_DESCRIPTION OF THE TASK_. Return exactly the lines of the records below, starting at the line that contains "- ADGRA2 (adhesion" and ending at the line that contains "- ID1 (inhibitor of DNA binding 1)", with both of those lines kept.

Records drawn from a dataset:
= = = = = = =

Organism: Macaca mulatta
Source: Gene Ontology annotations
Aspect: cellular component
Evidence codes: IEA electronic annotation

Genes annotated directly (3):
- CCIN (calicin): located in, IEA
- CYLC2 (cylicin 2): located in, IEA
- CYLC1 (cylicin 1): located in, IEA

GO term: cytoskeletal calyx
A large cytoskeletal structure located at the posterior end of the perinuclear theca of a mammalian sperm head. The nucleus is tightly associated with the calyx, which contains calicin and basic cylicin proteins.
Identifier: GO:0033150
Parent terms: is a cellular anatomical structure; part of perinuclear theca
# Endothelial Cell Migration (GO:0043542)

Organism: Homo sapiens
Source: Enrichr library GO Biological Process 2026
Set type: genes annotated to a Gene Ontology biological process
Resource: http://www.geneontology.org/

Genes (47):
- CORO1B (coronin 1B)
- NRP1 (neuropilin 1)
- S100A7A (S100 calcium binding protein A7A)
- SOX18 (SRY-box transcription factor 18)
- MYH9 (myosin heavy chain 9)
- STAT1 (signal transducer and activator of transcription 1)
- PRSS3 (serine protease 3)
- NR4A1 (nuclear receptor subfamily 4 group A member 1)
- PIK3CA (phosphatidylinositol-4,5-bisphosphate 3-kinase catalytic subunit alpha)
- GIPC1 (GIPC PDZ domain containing family member 1)
- CALCA (calcitonin related polypeptide alpha)
- ADGRA2 (adhesion G protein-coupled receptor A2)
- RHOA (ras homolog family member A)
- S100A9 (S100 calcium binding protein A9)
- LGALS8 (galectin 8)
- TGFB1I1 (transforming growth factor beta 1 induced transcript 1)
- S100A7 (S100 calcium binding protein A7)
- PLEKHG5 (pleckstrin homology and RhoGEF domain containing G5)
- PLXND1 (plexin D1)
- S100A12 (S100 calcium binding protein A12)
- ID1 (inhibitor of DNA binding 1)
- S100A2 (S100 calcium binding protein A2)
- PXN (paxillin)
- STARD13 (StAR related lipid transfer domain containing 13)
- GAB1 (GRB2 associated binding protein 1)
- FSTL1 (follistatin like 1)
- LPXN (leupaxin)
- CDH13 (cadherin 13)
- RAB13 (RAB13, member RAS oncogene family)
- EMP2 (epithelial membrane protein 2)
- ABL1 (ABL proto-oncogene 1, non-receptor tyrosine kinase)
- FN1 (fibronectin 1)
- EGR3 (early growth response 3)
- PTP4A3 (protein tyrosine phosphatase 4A3)
- DPP4 (dipeptidyl peptidase 4)
- FAP (fibroblast activation protein alpha)
- NOS3 (nitric oxide synthase 3)
- PRKX (protein kinase cAMP-dependent X-linked catalytic subunit)
- CCN3 (cellular communication network factor 3)
- CYP1B1 (cytochrome P450 family 1 subfamily B member 1)
- VEGFA (vascular endothelial growth factor A)
- S100P (S100 calcium binding protein P)
- SCG2 (secretogranin II)
- CDH5 (cadherin 5)
- LOXL2 (lysyl oxidase like 2)
- TNFSF12 (TNF superfamily member 12)
- S100A8 (S100 calcium binding protein A8)
# complex cortical dysplasia with other brain malformations 10

Organism: Xenopus tropicalis
Source: Alliance of Genome Resources disease annotations
Evidence codes: IEA electronic annotation

A complex cortical dysplasia with other brain malformations characterized by severely impaired global development associated with abnormalities on brain imaging, including lissencephaly, cortical dysplasia, subcortical heterotopia, and paucity of white matter that has material basis in homozygous or compound heterozygous mutation in the APC2 gene on chromosome 19p13.

Associated genes (1):
- apc2 (adenomatosis polyposis coli 2): implicated via orthology, IEA based on APC2 (Hsa)

Identifier: DOID:0061143
Synonyms: CDCBM10
Parent terms: is a autosomal recessive disease; is a complex cortical dysplasia with other brain malformations
GO term: positive regulation of tumor necrosis factor-mediated signaling pathway
Species: Mus musculus
Database: Gene Ontology annotations
Description: Any process that activates or increases the frequency, rate or extent of tumor necrosis factor-mediated signaling pathway.
Identifier: GO:1903265
Synonyms: positive regulation of tumor necrosis factor-mediated signalling pathway; up regulation of tumor necrosis factor-mediated signaling pathway; up regulation of tumor necrosis factor-mediated signalling pathway; up-regulation of tumor necrosis factor-mediated signaling pathway; up-regulation of tumor necrosis factor-mediated signalling pathway; upregulation of tumor necrosis factor-mediated signaling pathway
Parent terms: is a positive regulation of cytokine-mediated signaling pathway; is a regulation of tumor necrosis factor-mediated signaling pathway
Regulates: positively regulates tumor necrosis factor-mediated signaling pathway
Aspect: biological process
Evidence codes: IBA biological aspect of ancestor; IDA direct assay; IEA electronic annotation; IMP mutant phenotype; ISO sequence orthology

Genes annotated directly (7):
- Trim32 (tripartite motif-containing 32): acts upstream of or within, IMP (occurs in keratinocyte) PMID:20054338 | involved in, IBA
- Traf2 (TNF receptor-associated factor 2): involved in, IDA PMID:11374864
- Nrdc (nardilysin convertase): acts upstream of, ISO
- Laptm5 (lysosomal-associated protein transmembrane 5): involved in, IMP (happens during toll-like receptor 4 signaling pathway; occurs in macrophage) PMID:22733818
- Cpne1 (copine I): involved in, IBA; ISO
- Mmp8 (matrix metallopeptidase 8): involved in, IMP (occurs in microglial cell; part of positive regulation of neuroinflammatory response) PMID:25049354
- Ripk1 (receptor (TNFRSF)-interacting serine-threonine kinase 1): involved in, IDA PMID:30439713

Genes annotated directly: involved in, ISO (4):
Casp1, Hspa1b, Hspa1a, Cdk5r1

Genes annotated directly: involved in, IEA; ISO (4):
Adam10, Adam17, Prkn, Ube2k
Rps6kc1, Klf8, Surf6, Trmt44, Rab39b, Rps27, A630001G21Rik, Ncapd2, Lss, Ehhadh, Gas2, Snap47, Isg20, Slfn9, Vgll2, Echdc3, Abca1, Sbspon, Itga2, Gm14325, Extl1, Pear1, Olfml1, Chdh, Kank3,
Rad52, Pcolce2, Tmem119, Shcbp1, Capn7, Zfp429, Qrfpr, Wnt10a, Nmb, Liat1, Slc16a12, Mmd2, Ptges, Cdt1, Rgs4, Camta2, Ccdc57, Bhlhe41, Cdc6, Zfp948, Dlx3, Rab13, Slco2a1, 4933408J17Rik, Rsph9,
Sh2b2, Pabir2, Rpl39l, Ccdc191, Pnma1, Matcap2, Pts, Sass6, Trim23, Naga, Slc16a6, Cntn1, Sirt6, Rab9b, Lrfn3, 1810010H24Rik, Rab20, 2810429I04Rik, Zfp1003, Spink2, Gne, Aqp3, Efemp1, Tnfrsf13c, Zc3h12c,
Fam228b, Agbl4, St3gal6, Shc4, Napg, Sorbs2, Utp6, Trdmt1, Gdap1, Arfgef3, Zfp354a, Tomm6os, Gdap2, Slc60a2-ps2, Zfp286, Bscl2, Atp2b3, Gldn, Rfc3, Fntb, Mrps18a, Tmem121b, Nat2, Atp12a, Pdp2,
Hs3st1, Gpc2, Fbxo8, Slc16a2, Insc, Mettl4, Shq1, Ptpn3, Adora1, Slc17a9, Adat2, Mfap1b, Mtfr2, Ccdc85a, Slc25a53, Dph6, Rccd1, Aifm3, Polr2e, Gstm7, Nkx3-1, Zfp459, Dock6, Mrrf, Cutal,
Gm6787, Myo5b, Nipsnap3b, Gsto2, Slc2a4, Lims2, Arhgap8, Atp5f1e, Them6, Obi1, Kptn, Prpf3, Cers1, Pdzd11, Usp27x, Prxl2a, Ablim3, Myo7a, E2f2, Megf9, Lgmn, Vezt, Tmem170b, Pcdhgb8, Stx1a,
Rrp12, Itga8, Vps13c, Prokr1, Mir3081, Acot4, Rdh11, Cend1, Themis2, Arl5c, Mitf, Pacsin1, H2-Q4, Pierce2, Tmem209, Smoc1, Zfp935, Zfp619, Kank4, Atxn7l2, Etaa1, Clip3, Tubgcp6, Rsl1, Cox19,
Dph2, Snora7a, Wdr17, Pex11a, Coxfa4, Mir214, Ythdc1, 6430571L13Rik, Stk4, Lrrtm3, Nmt2, Ndufaf1, Atp8b5, Trpm6, Osgin1, Mc5r, BC028528, Tmt1a, Zcchc10, Tctn3, Thg1l, Chrdl1, Adamts17, Parp1, 1700028I16Rik,
Sgpp2, Neto1, Skor1, Itih2, Fam43b, Ppm1n, Jam2, Lrat, Cenpk, B4galnt3, Efna4, Marchf11, Ppfia2, Btd, Mcts2, Ap4s1, Cfap299, Zfp975, Pold3, Hrh3, Gm14322, Gsdme, Dnaaf2, Zfp410, Unc13b,
Fam53b, Yju2, Snrpd1, Cdip1, Rab34, Zkscan6, Lpcat1, Mxd3, Tlr5, Sin3a, 1810044D09Rik, Fam167a, Wdr38, Slc9b2, Cetn3, Pnpla2, Anapc10, Zfp938, Mrpl49, Pik3r5, Zpbp, Cdk5r2, Lhx6, Sct, Zbtb16,
Bsdc1, Pkp1, Zfp811, Epha4, Plek2, Necab2, Ccdc106, Bcap31, D17H6S53E, Mrpl43, Iqgap3, Pou3f4, Pa2g4, Pik3c3, Ndufb6, Pcdhga5, Trim41, Firre, Prcc, Pacrgl, Morc2a, Cnr1, Pllp, Mgst1, Tmem114,
Brf2, Slc33a2, Pcdhga1, Onecut1, Tomm34, Mei4, Med17, Napepld, Gba1, Tafa4, Pcdhga2, Mrps23, Tmbim4, Spdl1, Sf3b6, N4bp2l1, Selenbp1, Ifih1, Shoc2, Cfap36, Rgs22, Kansl2, Mst1r, Ksr2, Gstz1,
Cfdp1, Enpp5, Ntng1, Sstr4, AI506816, Rbbp6, Zgrf1, Cyb561d1, Slc16a14, Nkd2, Ccdc160, Kcnj11, Large1, Strip2, Kit, Rab7b, Fam98c, BC030867, Bkgd, Tex9, Dennd4a, Kcnh7, Ddx60, Gata3un, Alox12,
9430037G07Rik, Ccl2, Chlsn, Cfap69, Ifi44, Armc6, Kif11, Cfap20dc, Ccdc92, Cage1, Cimip5, Uqcc1, Isl2, Ryr1, Sema6d, Mtif2, Caap1, Platr22, Tmem68, Pcdhga6, Prim1, Coa7, B4galt7, Fbxl15, Faap24,
Ech1, Tvp23a, Tcaf2, 4933427E11Rik, Artn, Dffa, A930011G23Rik, Mppe1, Tcta, Arf2, Cdyl2, Ghdc, Clip1, Zfp248, Mertk, Npl, Mdga2, Gstm2, Nfatc2, Parp2, Gm16897, Stk26, Ifit1bl2, Nxph3, Exo1,
Dnajc4, Ints1, Zmynd15, Tfb1m, Cenpt, Mr1, Sox1ot, Sfrp4, AI429214, Cfap210, Zfp446, Orc1, Pcmtd2, Pole3, Mrap2, Ift56, Zfp11, Htr5b, St6galnac5, Nod1, Map3k15, Elmod3, 1700065D16Rik, Barx2, Naf1,
Csmd3, Dlg3, Zfp512b, Ahrr, Zfp951, 2810405F15Rik, Isl1, Paqr4, Gm11627, Spef1, Dapp1, Daw1, Bbs5, Spsb2, Galk2, Tap1, Sdhc, Atat1, Me3, Mterf4, Radx, Esyt3, Dpysl5, Chd2, Snx19,
Tigd3, Rps27rt, Cfap43, Llgl2, Fbxw4, Ocln, Lgi3, Endod1, Itpa, Arhgef28, Ppp1r42, Batf, H4c14, Mir1901, Mir210, H2-Ab1, Nphp1, Ankef1, Creg1, Kdr, Spdya, Cpne5, Lrpap1, Rabggta, Hspa4l,
Zfand6, Areg, Sgo2b, Mx2, Rbbp9, Aptx, Abt1, Aldh1a3, Prpf18, Eif2s3y, Lsamp, Tpm2, L1cam, Cdk15, Chchd3, Enkd1, Arhgap28, Hpse, Cdk5rap1, Tmem220, Spata4, Glb1l2, Kcns1, P2rx2, Npy2r,
Tex22, Tgfbi, Fsd1, Fam184b, Zfp85, Gm10033, Trappc11, Cdh13, Tlcd5, Ddx1, Xrcc3, Gstt2, Proser2, Il17d, Mis18bp1, Snord104, Col23a1, Hpdl, Efcab14, Dus3l, Epb41l4a, Eci3, Dym, Ess2, Bet1,
Rasgrf1, Plcd1, Bbs1, Snora24, Ddx46, Zkscan5, Hddc3, Sgcd, Mmab, Zfp369, Itm2b, Ereg, 0610040F04Rik, Pik3ap1, Zfp882, Gja5, Baiap2l1, Cmtr2, Trim9, Mturn, Nop58, Smap2, Nek5, Rab4b, Nmu,
Wdr55, Tnfsf9, Mrpl58, Gca, Ttll9, Nipal4, Mir330, Adgrv1, Acot13, Hdac10, Ppm1e, Haghl, 4931419H13Rik, Rcsd1, Sox21, Ttpa, Gbp2, Ppil2, Sh3bgrl2, Fam131c, Zfp874b, Ppp6r1, Msh2, Itpk1, Pkp2,
Nsun3, Prrg3, Tmcc2, Drd5, Isg15, Rad51ap2, Stt3a, Masp1, Dnajc28, Kif3a, Acaa1b, Lama3, D630023F18Rik, Asf1b, Foxd2os, Bst2, Trpa1, Cox16, Gm16596, FUT10, Zfp277, Prkra, Rbm3os, Insyn1, Syt10,
BC021891, Pja2, Rora, Pfdn1, Adamts15, Zfp109, B130024G19Rik, Cxcr4, Cdk20, Slc27a2, 4933406C10Rik, Cfap206, Taf1b, Ocel1, Plpp6, Plcg2, Clcn3, Polr3b, Ubash3b, Lrrc73, Tmem151a, Gm6034, Agfg2, Ccnt1, Nckap5,
Cacnb4, Eps8l2, Irag1, Birc3, Mterf2, Syt2, Shroom2, Lhx8, Vti1a, D130043K22Rik, Nkapl, Il4ra, Plpp7, Ptgis, Sowaha, Dhdh, Dtx4, Nhej1, Syne4, Cryz, Dgka, Tmem43, Rdh13, Rbfa, Spock1,
Inpp5b, Gsc, Syndig1l, Cep112, Xpo5, Nr3c2, Lpar4, Ino80c, Slc7a4, Bsn, Pik3r3, Nnmt, Frmd8, 1700030J22Rik, Gpc4, Tnfsf11, Mrpl42, Cxadr, Esr2, Fam161b, Atg10, Klrg2, Pak3, Rdh12, Chst5,
Fam98b, Sypl2, Pcdhb22, Zfp770, Cyb561, 4933431E20Rik, Slc26a11, Mlkl, Zfp760, Hif1an, Slain1, Olfml2a, Kcnh1, Cfap47, Ing4, Rnf182, Rims4, Ecm1, Dclk2, Wnt3a, Helz, E130304I02Rik, Zfp687, Pigh, Dcaf12l2,
4930555B11Rik, Cep72, Pcdhgb7, Efhb, Dpy19l3, Cwf19l2, Slc19a3, Castor2, Msl3l2, Atp2a3, Dnajc12, Cwf19l1, Gk5, Selenop, Ribc2, Ap1g2, Kif18b, Kif22, Zfr, Cops5, Zfp389, Bcl2l12, Zfp799, Tspyl5, Ggcx,
Zfp385b, Gprc5a, Kif6, Idh3a, Sord, Pyroxd1, Tfpt, Syt7, Ppil1, Mospd3, Pttg1ip, Kash5, Dio3os, Abcg4, Uckl1, Myom1, Tnfrsf14, Rai2, Smim43, Gna14, Zfp963, Nrarp, Samd9l, Fkbp7, Ism1,
Slc6a3, Churc1, Snord15a, Snrnp27, Gm13446, Shisal2b, Bvht, Rtl8a, Prim2, Nfatc2ip, Cc2d1a, Pcdhgb6, Zfp113, Pdzd4, Mcrip2, Zfp426, Dpm1, 1700120C14Rik, Nmral1, Lrrc27, Paf1, Eln, Rpp40, Mir199b, Rspo2,
Dnai3, Eva1c, C1ra, 1700101I11Rik, Loxl4, Sde2, Ccn3, Cyp4f16, Pcdhgb4, Cfap45, Tcte2, Pisd, Abcb6, Haspin, Pld6, Usp18, Lin28b, 2310069G16Rik, Gins1, Marveld3, Gm14169, Wnt1, Plekhh3, Rrp36, Fan1,
Irf4, 4930481A15Rik, Krcc1, Mlst8, Nr1h3, Prorsd1, Vcf2, Insl6, Rpp25, Cyb5r2, Slc25a27, Elovl3, Onecut3, Myo16, Znrd2, Ints6, Sox18, B430319G15Rik, Wdtc1, Sephs2, Atxn1, Gstm4, C87436, Mthfsl, Gpr4,
Kcnn4, Mab21l3, Tep1, Tonsl, Prok2, Efcab12, Rad23b, Rflna, Tec, Mpp7, Tmem179b, Scand1, Bspry, Cnih2, Ttc5, Akip1, Gm2897, Dapk2, Serf1, Pcdhga7, Usp15, Sack1d, Gpt2, Fndc3c1, Nol7,
Kyat1, Fancf, Tmem62, Cdh22, Mapre2, Eif5a, Rsph4a, Tacc2, Bik, Xpa, Kctd8, Zswim2, Sart3, Vill, Akap8, Tmem132d, Hoxd1, Dync2li1, Adcy7, Cyyr1, Alkbh1, Cyp27a1, Npas2, Smdt1, Nr1h2,
Pkia, Med20, Iqcb1, Dhtkd1, Cerkl, Fsip1, Pbk, Klhdc8a, 2310009B15Rik, Pcdhgc5, Fnbp1l, Olfml2b, Kank1, Zfp607a, Zfp939, AU041133, Slc25a14, Rab11fip1, Ifi211, Kif13b, Snx16, Gfm1, Trim56, Pxmp4, Hsd17b7,
Yju2b, Drd4, Dennd11, 9330175M20Rik, Usp3, Cox7a1, Gjb3, Itfg2, Cetn2, Peli3, Insrr, Mid1, Kti12, Cuedc2, Khdrbs2, Armc3, Ctr9, Nme6, Tagln3, Gstp1, Gsx1, Zswim9, Rsl1d1, Sertm1, Mphosph10,
Exosc1, Mir100hg, Ube3d, Sidt1, Prc1, Scnn1g, C130074G19Rik, Zfp773, Mmp19, Zfp456, Cenpm, Tab1, Foxo4, Zfp414, AK129341, Npy1r, Ago1, Kcnk10, Ppp2r1a, Qrfprl, Dab1, Pla2r1, Abca8b, Ufsp1, Nudt13,
Gm16551, Emx1, Gm13031, Lrriq1, Caskin1, Optn, Mbd1, Idh3g, Tmem129, Chl1, Ccdc91, Tmem140, Acot2, Brpf1, Supt20, Fis1, L3mbtl1, Cd1d1, Acss1, Gipc2, Phpt1, H60b, Pitx2, Gprc5c, Camk2b,
Itga9, Uxs1, Dnajc6, Slc9a9, St6gal2, Gpr155, Btbd8, Bloc1s1, Six3os1, Pcdhga10, Smg8, Rubcnl, Mroh5, Pparg, Uqcc2, Atosb, Zfp850, Cnnm2, Spef1l, Ywhaq, Lrig3, Dph1, Cfap263, Psmc6, Kcnt2,
Pde4dip, Mtmr7, Col7a1, Aatf, Tomt, Zc3hav1l, Acyp2, Cckbr, Stc2, Pdik1l, Klhl32, Adgrg2, Zbtb40, Cyp2r1, Nup62cl, Rab27a, Sugp2, Med12l, Bcl2l1, Spag1, Apool, Ccdc68, Trappc3, Mir1247, Ftsj3,
Fndc5, Syt16, Pcdh15, Oxsm, Alpl, Lca5, Sertad3, Dlat, Srgap3, Zfp738, Mmp15, Gm16845, Efhd1, Casp3, Bbs12, Mpi, Rcc2, Cenpw, Farsb, Emilin3, Il27ra, Rnf39, Ska3, Atp6v1h, Mir1893,
Cftr, Hs3st3b1, Rasl10a, Dusp26, Plppr5, Creb3l2, Tmem158, Sco2, Gemin8, Fadd, Wdr31, Ucp2, L3mbtl4, Rpf1, Mir128-2, A330041J22Rik, Ethe1, Sphkap, Dnah7a, Matk, Dusp2, Mir9-2, Ly75, Nipsnap1, Gfod2,
Syt14, Pon3, Lrfn1, Fads6, Irak4, Spc24, Lztfl1, Pex1, Jazf1, Prkch, D330023K18Rik, Fbxo41, Cpne7, Hs3st6, Alg14, Ivd, Minpp1, Fam151b, Tbce, Ndufb3, Kbtbd6, Phc3, Tmem38a, Pygb, Tceal5,
Rab6b, Sh3bp5, Gm20556, Acot1, Pm20d2, Ppp1r1b, Nemf, Mtrf1, Ilf2, Hnf4g, Praf2, Kcnj8, Smim30, Plekhh1, Tnfaip6, Ino80b, Tnfrsf21, Cyp46a1, Mvp, Mgat5b, Slc6a20a, Slc45a1, Fstl5, Slc7a8, Gsdmd,
# TG(16:0/20:4(8Z,11Z,14Z,17Z)/20:3n6)

Organism: Homo sapiens
Source: Harmonizome dataset HMDB Metabolites of Enzymes
Set type: metabolite
Association: protein-metabolite associations by manual literature curation
Measurement: association by literature curation

Genes (34):
- APOA1 (apolipoprotein A1)
- APOA4 (apolipoprotein A4)
- APOA5 (apolipoprotein A5)
- APOB (apolipoprotein B)
- APOC3 (apolipoprotein C3)
- APOE (apolipoprotein E)
- CD36 (CD36 molecule (CD36 blood group))
- CEL (carboxyl ester lipase)
- CES1 (carboxylesterase 1)
- CETP (cholesteryl ester transfer protein)
- CPT1A (carnitine palmitoyltransferase 1A)
- CPT1B (carnitine palmitoyltransferase 1B)
- CPT2 (carnitine palmitoyltransferase 2)
- DGAT1 (diacylglycerol O-acyltransferase 1)
- DGAT2 (diacylglycerol O-acyltransferase 2)
- LIPA (lipase A, lysosomal acid type)
- LIPC (lipase C, hepatic type)
- LIPE (lipase E, hormone sensitive type)
- LIPF (lipase F, gastric type)
- LIPG (lipase G, endothelial type)
- LPL (lipoprotein lipase)
- MGLL (monoglyceride lipase)
- MOGAT1 (monoacylglycerol O-acyltransferase 1)
- MOGAT2 (monoacylglycerol O-acyltransferase 2)
- MOGAT3 (monoacylglycerol O-acyltransferase 3)
- MTTP (microsomal triglyceride transfer protein)
- P4HB (prolyl 4-hydroxylase subunit beta)
- PLB1 (phospholipase B1)
- PNLIP (pancreatic lipase)
- PNLIPRP1 (pancreatic lipase related protein 1)
- PNLIPRP2 (pancreatic lipase related protein 2 (gene/pseudogene))
- PNPLA3 (patatin like domain 3, 1-acylglycerol-3-phosphate O-acyltransferase)
- PNPLA4 (patatin like domain 4, phospholipase and triacylglycerol lipase)
- SLC27A1 (solute carrier family 27 member 1)

Link: http://www.hmdb.ca/metabolites/HMDB44545
Usherin messenger RNA (USH2A mRNA)
Therapeutic Target Database, clinical trial target

Gene: USH2A
Synonyms: Usher syndrome type IIa protein (mRNA); Usher syndrome type-2A protein (mRNA)
Class: mRNA target
Function: Involved in hearing and vision as member of the USH2 complex. In the inner ear, required for the maintenance of the hair bundle ankle formation, which connects growing stereocilia in developing cochlear hair cells. In retina photoreceptors, the USH2 complex is required for the maintenance of periciliary membrane complex that seems to play a role in regulating intracellular protein transport. {ECO:0000250|UniProtKB:Q2QI47}.

Drugs by highest clinical status
Phase 2/3: QR-421a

= = = = = = =

_EXPECTED ANSWER_.
- ADGRA2 (adhesion G protein-coupled receptor A2)
- RHOA (ras homolog family member A)
- S100A9 (S100 calcium binding protein A9)
- LGALS8 (galectin 8)
- TGFB1I1 (transforming growth factor beta 1 induced transcript 1)
- S100A7 (S100 calcium binding protein A7)
- PLEKHG5 (pleckstrin homology and RhoGEF domain containing G5)
- PLXND1 (plexin D1)
- S100A12 (S100 calcium binding protein A12)
- ID1 (inhibitor of DNA binding 1)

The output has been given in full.